• Assigned task:
From the line that contains "Evidence: ChEMBL activity" to the last line of the data, every line is to be transcribed exactly; no other line is to be included.

Supplied entries section start

SCAF4 (Homo sapiens): relations recorded in MSigDB transcription factor motif sets

SCAF4 has its expression controlled by HNF4A; LEF1; PITX2; POU2F1; SP1.
# protein import into peroxisome matrix

Organism: Homo sapiens
Source: miEAA, miRPathDB GO Biological process mature

microRNAs (2):
- hsa-miR-22-3p
- hsa-miR-4318
Organism: Homo sapiens
Source: DSigDB
Evidence: ChEMBL activity

Targets (4):
- KAT2A (lysine acetyltransferase 2A): Potency 31622.8 nM
- HPGD (15-hydroxyprostaglandin dehydrogenase): Potency 15848.9 nM
- KDM4A (lysine demethylase 4A): Potency 39810.7 nM
- ALDH1A1 (aldehyde dehydrogenase 1 family member A1): Potency 19952.6 nM

Compound: kainic acid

Supplied entries section end

• Reply:
Evidence: ChEMBL activity

Targets (4):
- KAT2A (lysine acetyltransferase 2A): Potency 31622.8 nM
- HPGD (15-hydroxyprostaglandin dehydrogenase): Potency 15848.9 nM
- KDM4A (lysine demethylase 4A): Potency 39810.7 nM
- ALDH1A1 (aldehyde dehydrogenase 1 family member A1): Potency 19952.6 nM

Compound: kainic acid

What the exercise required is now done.